I am very fond of these New Scientist books that bring together question and answer sessions from the weekly magazine's Last Word column. The idea is simple - readers send in questions, other readers provide answers (which I assume are only used if they are reasonably correct (or funny)). The series has been very popular, but inevitably some books in the series stand out, and for me this wasn't one of the better ones.

It's not that there isn't good material. I enjoyed, for instance, entries on the spinning of cricket balls (and I hate sport), the long life of fruit cakes, skimming stones and the reason animals don't need toilet paper. But there were just too many questions and answers that didn't really give me anything new and exciting. Perhaps all the really mind boggling questions have already been dealt with.

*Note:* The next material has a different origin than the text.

Paper: PMC6233266
Source: Rummagene, which extracts columns of genes from supplementary tables. Genes are given as human symbols even where the study used another organism, and not in the table's order.

Column: 12864_2018_5211_MOESM2_ESM.xlsx-Table_S1-Table_S1_PCR_primers
Caption: the global gene expression profile (a flowchart of the study is shown in Fig. **2**)  Table S1. PCR primers; Table S2. Complete set of genes analyzed in the manuscript; Table S3 A GO terms associated with genes dependent on either p53 or NF-κB, which were used for clustering presented in Table S3 B; Table S3B. Clusters of GO terms associated with p53-dependent and NF-κB-dependent genes modulated by irradiation; Table S4 - Gene expression after 30 min incubation with TNFα cytokine; the influence of RELA and TP53 silencing. (XLSX 4530 kb)
Genes (7): RRAD HNRNPK CDKN1A SERPINE1 IL4I1 GAPDH NFKBIA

The final question also illustrated the limitations of this approach. Someone asked how the UK TV audience figures are calculated. They clearly don't ask every viewer what they watched - so how do we know that 9 million people watched programme X? The answer about a sample of viewers whose viewing is recorded was fine, but the problem is that in a 'real' popular science book, the writer would be likely to think through what more would people want to discover? A writer would develop the question. But this 'crowd sourced' approach means there isn't that opportunity to dive in. So here, for instance, the really interesting question is how do they deal with the fact that many us now hardly watch any TV at the time of broadcast, but instead watch a mix of programmes time shifted with a PVR, catch-up TV and streamed shows? That's where the questioning should have gone, but the format doesn't allow for it unless someone happens to write in with the follow-up question.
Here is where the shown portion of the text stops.